EXERCISE GOAL:
From the line with "pH optimum in Aspergillus" through the line with "[Yabuuchi 1976] Yabuuchi, S.;", repeat the entries verbatim, both end lines included, and add nothing.

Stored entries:

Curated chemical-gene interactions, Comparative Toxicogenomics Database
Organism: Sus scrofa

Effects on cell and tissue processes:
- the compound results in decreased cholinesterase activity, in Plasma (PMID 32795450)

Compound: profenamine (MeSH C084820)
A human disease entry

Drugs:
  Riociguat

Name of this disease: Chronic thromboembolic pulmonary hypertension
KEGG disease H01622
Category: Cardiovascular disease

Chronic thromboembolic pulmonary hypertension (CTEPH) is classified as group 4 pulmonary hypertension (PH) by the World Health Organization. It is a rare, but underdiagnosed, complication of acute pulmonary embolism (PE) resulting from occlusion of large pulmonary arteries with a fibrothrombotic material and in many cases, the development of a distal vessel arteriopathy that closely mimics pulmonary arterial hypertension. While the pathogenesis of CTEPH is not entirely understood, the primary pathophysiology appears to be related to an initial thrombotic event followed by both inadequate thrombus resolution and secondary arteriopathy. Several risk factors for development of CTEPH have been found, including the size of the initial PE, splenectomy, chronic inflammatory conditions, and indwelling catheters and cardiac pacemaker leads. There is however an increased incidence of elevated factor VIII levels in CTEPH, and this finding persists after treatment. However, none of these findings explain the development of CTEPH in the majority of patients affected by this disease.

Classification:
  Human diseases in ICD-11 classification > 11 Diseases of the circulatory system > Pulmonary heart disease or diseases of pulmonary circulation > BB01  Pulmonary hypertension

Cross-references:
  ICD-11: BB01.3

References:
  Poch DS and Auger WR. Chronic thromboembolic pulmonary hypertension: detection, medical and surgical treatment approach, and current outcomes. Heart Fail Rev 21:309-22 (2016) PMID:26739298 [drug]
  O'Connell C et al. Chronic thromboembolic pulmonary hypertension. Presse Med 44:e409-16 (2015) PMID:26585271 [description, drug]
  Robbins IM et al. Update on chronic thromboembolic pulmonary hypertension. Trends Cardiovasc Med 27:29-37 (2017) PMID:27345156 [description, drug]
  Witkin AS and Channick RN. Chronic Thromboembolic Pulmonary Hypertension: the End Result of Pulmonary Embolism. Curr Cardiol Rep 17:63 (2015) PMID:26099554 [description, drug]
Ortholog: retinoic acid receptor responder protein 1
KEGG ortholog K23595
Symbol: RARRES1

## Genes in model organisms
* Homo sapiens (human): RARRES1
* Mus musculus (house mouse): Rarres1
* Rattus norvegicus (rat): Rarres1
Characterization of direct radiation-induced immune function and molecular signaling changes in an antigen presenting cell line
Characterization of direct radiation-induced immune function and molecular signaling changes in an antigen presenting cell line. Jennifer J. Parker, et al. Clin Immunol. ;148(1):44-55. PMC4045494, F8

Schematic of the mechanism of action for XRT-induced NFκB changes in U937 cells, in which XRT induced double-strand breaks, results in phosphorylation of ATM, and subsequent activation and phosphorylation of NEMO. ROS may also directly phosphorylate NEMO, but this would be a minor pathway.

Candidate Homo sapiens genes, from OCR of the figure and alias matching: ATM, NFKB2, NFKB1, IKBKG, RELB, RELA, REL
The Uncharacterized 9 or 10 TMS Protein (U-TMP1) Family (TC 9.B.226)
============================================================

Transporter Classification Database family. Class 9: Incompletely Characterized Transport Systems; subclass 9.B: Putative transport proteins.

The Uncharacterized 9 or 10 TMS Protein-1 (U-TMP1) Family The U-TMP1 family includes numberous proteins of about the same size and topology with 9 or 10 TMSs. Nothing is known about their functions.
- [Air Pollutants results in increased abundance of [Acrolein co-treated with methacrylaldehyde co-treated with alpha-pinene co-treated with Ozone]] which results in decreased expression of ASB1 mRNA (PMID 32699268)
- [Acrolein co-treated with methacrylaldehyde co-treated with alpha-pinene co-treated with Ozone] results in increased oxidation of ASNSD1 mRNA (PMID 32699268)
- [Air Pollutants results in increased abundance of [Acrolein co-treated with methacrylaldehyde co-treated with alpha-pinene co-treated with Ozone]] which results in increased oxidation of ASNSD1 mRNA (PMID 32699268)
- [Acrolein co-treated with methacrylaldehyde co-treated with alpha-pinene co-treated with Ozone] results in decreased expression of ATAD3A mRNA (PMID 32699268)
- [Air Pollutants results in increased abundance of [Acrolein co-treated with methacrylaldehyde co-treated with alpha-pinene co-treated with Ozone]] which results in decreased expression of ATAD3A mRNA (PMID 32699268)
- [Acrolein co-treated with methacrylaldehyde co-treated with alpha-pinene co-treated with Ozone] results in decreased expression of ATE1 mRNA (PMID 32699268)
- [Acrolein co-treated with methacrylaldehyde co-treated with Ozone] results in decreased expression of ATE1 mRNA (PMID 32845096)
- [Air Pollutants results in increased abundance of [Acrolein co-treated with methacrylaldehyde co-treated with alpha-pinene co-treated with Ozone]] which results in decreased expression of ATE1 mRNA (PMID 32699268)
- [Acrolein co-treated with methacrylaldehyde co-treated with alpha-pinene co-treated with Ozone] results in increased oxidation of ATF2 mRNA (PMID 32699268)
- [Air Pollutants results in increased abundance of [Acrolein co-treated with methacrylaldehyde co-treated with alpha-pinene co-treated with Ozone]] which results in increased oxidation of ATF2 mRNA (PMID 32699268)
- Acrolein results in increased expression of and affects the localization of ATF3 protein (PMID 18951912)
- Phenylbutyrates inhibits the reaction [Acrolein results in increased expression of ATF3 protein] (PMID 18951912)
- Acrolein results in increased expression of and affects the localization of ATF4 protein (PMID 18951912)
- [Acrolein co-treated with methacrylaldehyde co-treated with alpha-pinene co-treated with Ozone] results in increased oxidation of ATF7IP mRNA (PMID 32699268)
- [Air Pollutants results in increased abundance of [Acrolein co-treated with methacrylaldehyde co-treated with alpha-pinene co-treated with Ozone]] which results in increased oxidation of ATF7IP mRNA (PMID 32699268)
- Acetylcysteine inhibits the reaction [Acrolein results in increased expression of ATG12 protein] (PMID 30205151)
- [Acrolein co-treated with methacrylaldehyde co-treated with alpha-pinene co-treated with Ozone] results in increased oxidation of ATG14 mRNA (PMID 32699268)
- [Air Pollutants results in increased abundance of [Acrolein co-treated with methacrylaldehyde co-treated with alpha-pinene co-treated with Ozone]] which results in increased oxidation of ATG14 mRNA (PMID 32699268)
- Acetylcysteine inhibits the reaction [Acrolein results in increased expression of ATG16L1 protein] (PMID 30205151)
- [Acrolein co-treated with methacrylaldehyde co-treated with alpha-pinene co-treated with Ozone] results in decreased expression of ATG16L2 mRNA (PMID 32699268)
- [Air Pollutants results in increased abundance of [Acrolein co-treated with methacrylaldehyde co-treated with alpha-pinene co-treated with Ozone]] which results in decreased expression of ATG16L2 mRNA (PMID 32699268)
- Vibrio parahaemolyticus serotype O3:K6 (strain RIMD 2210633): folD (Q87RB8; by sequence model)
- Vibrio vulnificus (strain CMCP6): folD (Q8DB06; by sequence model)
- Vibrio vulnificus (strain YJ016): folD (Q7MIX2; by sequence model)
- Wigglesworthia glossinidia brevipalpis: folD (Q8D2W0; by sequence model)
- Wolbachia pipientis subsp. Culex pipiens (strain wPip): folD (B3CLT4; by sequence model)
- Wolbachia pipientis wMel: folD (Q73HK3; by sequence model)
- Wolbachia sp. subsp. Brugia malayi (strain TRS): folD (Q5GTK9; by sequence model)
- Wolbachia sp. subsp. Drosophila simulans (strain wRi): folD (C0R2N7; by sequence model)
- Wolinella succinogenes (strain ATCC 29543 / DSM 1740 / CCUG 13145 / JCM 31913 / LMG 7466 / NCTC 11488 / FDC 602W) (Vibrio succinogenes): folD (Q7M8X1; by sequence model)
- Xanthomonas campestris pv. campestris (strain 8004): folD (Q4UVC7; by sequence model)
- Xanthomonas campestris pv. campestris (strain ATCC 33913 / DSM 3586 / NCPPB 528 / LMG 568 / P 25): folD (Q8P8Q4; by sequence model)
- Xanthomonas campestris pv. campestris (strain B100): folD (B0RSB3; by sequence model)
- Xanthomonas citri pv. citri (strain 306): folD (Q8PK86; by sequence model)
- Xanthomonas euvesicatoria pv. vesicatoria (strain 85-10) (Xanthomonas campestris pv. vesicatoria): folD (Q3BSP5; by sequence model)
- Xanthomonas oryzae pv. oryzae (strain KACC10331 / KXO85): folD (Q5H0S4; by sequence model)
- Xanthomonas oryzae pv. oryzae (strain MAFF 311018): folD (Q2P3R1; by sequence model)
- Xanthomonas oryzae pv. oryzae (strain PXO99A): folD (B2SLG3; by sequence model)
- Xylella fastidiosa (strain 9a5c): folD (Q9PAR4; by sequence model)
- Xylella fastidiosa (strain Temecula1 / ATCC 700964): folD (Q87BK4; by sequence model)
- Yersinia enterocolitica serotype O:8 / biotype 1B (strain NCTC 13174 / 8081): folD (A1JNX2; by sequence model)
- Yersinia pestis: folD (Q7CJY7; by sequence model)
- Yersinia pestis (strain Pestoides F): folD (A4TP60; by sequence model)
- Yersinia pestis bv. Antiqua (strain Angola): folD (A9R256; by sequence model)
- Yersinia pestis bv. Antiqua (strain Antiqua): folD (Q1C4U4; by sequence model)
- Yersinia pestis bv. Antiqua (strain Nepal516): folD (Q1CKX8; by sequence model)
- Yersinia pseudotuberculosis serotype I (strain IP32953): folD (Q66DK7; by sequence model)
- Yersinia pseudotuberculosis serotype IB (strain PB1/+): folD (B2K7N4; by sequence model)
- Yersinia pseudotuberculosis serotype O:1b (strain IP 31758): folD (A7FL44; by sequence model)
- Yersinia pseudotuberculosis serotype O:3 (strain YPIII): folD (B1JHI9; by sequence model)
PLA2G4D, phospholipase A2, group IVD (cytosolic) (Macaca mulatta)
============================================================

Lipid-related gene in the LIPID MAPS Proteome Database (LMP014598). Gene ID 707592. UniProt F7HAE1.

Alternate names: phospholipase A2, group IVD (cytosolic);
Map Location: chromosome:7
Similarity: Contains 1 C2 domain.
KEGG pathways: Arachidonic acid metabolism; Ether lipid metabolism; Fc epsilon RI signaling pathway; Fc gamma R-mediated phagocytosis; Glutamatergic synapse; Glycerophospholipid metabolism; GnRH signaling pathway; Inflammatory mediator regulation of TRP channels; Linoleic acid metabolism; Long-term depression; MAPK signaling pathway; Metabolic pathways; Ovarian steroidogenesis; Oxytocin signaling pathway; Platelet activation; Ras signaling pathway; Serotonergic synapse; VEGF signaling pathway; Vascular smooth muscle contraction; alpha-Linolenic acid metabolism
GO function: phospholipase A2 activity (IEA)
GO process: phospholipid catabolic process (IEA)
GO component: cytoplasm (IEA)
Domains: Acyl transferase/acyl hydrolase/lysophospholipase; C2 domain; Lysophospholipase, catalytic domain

---

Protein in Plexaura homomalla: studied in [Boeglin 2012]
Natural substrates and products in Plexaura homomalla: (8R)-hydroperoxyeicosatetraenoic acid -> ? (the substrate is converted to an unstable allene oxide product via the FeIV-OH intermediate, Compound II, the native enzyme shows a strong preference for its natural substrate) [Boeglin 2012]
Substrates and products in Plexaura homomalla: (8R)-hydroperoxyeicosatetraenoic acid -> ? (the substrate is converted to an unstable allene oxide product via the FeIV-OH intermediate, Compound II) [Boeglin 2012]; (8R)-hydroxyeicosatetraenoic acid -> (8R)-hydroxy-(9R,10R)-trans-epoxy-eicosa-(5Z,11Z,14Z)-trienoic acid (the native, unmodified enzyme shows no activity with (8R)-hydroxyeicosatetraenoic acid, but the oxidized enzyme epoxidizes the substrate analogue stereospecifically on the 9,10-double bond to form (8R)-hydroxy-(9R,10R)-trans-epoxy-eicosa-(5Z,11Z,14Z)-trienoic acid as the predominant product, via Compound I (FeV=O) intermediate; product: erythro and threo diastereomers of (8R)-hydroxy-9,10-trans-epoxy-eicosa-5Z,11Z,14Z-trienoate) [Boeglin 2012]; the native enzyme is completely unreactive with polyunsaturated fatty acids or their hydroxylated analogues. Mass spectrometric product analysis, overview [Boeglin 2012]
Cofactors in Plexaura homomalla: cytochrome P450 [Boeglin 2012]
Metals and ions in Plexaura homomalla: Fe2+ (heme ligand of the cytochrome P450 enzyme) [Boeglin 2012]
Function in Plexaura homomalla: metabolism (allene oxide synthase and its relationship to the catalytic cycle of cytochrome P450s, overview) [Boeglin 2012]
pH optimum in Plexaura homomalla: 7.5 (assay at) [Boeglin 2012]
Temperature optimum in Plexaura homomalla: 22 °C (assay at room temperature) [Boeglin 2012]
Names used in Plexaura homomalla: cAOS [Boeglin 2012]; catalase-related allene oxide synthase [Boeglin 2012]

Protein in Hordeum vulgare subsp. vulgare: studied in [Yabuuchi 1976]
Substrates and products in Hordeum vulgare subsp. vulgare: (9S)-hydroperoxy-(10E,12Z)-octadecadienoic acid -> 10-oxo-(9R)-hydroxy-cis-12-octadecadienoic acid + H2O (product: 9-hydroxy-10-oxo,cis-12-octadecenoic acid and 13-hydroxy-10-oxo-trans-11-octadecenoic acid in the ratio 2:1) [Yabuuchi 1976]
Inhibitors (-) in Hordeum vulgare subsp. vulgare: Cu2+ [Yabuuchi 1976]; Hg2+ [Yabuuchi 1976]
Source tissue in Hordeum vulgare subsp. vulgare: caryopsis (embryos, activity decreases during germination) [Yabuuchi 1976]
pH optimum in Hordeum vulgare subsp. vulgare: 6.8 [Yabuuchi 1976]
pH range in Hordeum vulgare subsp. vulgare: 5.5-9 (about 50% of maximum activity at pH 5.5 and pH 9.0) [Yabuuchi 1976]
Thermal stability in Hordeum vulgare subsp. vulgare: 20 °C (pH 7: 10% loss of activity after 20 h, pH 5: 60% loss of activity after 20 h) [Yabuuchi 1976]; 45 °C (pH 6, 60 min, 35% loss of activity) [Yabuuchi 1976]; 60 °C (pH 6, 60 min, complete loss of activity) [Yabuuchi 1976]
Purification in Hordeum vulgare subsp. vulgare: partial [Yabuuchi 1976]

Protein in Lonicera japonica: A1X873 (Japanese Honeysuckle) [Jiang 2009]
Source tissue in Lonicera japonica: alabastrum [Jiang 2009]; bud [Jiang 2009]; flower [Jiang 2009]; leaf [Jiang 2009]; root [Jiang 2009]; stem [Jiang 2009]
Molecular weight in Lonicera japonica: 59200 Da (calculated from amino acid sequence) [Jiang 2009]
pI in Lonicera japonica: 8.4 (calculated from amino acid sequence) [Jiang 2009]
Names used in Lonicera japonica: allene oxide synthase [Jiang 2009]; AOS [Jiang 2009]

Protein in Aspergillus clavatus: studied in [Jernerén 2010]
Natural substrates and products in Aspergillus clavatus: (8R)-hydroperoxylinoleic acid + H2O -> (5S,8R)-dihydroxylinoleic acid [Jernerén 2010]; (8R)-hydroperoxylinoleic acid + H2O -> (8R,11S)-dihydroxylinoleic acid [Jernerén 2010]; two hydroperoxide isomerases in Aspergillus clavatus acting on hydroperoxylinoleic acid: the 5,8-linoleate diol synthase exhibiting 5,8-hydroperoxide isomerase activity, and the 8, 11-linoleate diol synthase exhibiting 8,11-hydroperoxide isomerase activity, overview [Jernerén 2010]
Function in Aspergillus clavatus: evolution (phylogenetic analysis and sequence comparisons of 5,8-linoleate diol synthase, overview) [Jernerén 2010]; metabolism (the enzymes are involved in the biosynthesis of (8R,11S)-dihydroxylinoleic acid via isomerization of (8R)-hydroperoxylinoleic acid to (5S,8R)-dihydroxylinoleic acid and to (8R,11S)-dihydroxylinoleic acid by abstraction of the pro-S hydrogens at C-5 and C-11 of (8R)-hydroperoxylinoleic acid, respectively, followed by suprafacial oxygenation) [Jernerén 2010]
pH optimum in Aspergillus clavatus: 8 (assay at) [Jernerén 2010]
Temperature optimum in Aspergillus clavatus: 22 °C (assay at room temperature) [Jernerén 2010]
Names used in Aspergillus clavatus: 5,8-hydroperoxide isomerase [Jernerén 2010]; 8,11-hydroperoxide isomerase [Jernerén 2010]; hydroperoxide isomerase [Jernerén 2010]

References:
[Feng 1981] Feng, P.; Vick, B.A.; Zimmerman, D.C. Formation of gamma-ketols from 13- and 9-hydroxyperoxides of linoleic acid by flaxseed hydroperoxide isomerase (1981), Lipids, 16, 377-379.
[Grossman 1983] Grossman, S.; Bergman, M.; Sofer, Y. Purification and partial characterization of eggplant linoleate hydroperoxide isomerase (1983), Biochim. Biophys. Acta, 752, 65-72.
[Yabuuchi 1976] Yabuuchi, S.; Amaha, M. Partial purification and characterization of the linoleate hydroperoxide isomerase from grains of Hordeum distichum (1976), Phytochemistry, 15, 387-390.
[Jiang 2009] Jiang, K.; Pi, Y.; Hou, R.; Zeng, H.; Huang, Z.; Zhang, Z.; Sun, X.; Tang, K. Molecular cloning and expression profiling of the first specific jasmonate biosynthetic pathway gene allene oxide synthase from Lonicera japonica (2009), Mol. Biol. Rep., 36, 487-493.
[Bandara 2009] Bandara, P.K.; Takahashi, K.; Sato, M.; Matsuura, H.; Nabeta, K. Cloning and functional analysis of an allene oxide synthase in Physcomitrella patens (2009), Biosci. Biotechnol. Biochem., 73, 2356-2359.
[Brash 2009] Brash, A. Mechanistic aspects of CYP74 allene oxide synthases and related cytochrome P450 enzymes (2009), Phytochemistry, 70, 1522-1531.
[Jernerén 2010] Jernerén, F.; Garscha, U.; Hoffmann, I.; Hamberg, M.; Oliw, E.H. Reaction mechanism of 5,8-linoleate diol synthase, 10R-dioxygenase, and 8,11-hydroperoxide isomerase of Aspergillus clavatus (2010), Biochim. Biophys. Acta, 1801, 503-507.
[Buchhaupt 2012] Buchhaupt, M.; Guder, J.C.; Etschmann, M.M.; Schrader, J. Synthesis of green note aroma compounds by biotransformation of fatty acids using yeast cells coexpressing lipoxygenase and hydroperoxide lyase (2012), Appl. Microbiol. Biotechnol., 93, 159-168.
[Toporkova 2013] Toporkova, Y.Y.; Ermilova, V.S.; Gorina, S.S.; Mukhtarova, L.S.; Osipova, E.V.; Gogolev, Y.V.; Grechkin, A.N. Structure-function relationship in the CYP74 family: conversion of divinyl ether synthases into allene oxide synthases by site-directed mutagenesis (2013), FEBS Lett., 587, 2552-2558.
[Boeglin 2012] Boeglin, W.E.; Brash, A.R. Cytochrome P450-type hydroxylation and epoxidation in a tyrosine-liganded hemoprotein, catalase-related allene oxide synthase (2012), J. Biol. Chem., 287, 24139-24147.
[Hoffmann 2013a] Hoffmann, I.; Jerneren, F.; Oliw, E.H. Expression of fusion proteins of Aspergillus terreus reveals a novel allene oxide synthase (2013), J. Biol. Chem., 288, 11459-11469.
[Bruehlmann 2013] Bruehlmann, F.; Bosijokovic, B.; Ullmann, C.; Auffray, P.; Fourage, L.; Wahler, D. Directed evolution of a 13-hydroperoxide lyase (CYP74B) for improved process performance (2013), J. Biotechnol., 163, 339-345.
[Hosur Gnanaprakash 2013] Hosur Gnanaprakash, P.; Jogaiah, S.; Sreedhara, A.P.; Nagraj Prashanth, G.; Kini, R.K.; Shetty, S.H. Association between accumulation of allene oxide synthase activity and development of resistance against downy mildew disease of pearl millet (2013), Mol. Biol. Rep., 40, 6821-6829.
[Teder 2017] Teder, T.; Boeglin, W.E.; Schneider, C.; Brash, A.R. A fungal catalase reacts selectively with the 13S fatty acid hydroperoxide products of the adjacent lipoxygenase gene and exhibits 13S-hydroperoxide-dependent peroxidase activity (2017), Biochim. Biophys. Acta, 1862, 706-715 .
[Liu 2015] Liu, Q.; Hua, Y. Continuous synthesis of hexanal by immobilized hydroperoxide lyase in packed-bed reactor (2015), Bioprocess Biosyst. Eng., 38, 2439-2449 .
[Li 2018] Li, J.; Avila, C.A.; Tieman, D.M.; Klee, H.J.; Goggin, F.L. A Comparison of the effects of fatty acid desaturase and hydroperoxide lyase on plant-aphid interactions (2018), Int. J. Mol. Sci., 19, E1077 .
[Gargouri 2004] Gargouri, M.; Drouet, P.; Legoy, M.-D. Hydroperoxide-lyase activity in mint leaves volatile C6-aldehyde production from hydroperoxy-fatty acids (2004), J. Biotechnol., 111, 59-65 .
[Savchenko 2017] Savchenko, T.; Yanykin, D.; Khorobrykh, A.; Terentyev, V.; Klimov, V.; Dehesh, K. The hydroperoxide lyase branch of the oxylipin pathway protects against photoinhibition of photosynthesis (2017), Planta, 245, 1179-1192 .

ANSWER SECTION:
pH optimum in Aspergillus clavatus: 8 (assay at) [Jernerén 2010]
Temperature optimum in Aspergillus clavatus: 22 °C (assay at room temperature) [Jernerén 2010]
Names used in Aspergillus clavatus: 5,8-hydroperoxide isomerase [Jernerén 2010]; 8,11-hydroperoxide isomerase [Jernerén 2010]; hydroperoxide isomerase [Jernerén 2010]

References:
[Feng 1981] Feng, P.; Vick, B.A.; Zimmerman, D.C. Formation of gamma-ketols from 13- and 9-hydroxyperoxides of linoleic acid by flaxseed hydroperoxide isomerase (1981), Lipids, 16, 377-379.
[Grossman 1983] Grossman, S.; Bergman, M.; Sofer, Y. Purification and partial characterization of eggplant linoleate hydroperoxide isomerase (1983), Biochim. Biophys. Acta, 752, 65-72.
[Yabuuchi 1976] Yabuuchi, S.; Amaha, M. Partial purification and characterization of the linoleate hydroperoxide isomerase from grains of Hordeum distichum (1976), Phytochemistry, 15, 387-390.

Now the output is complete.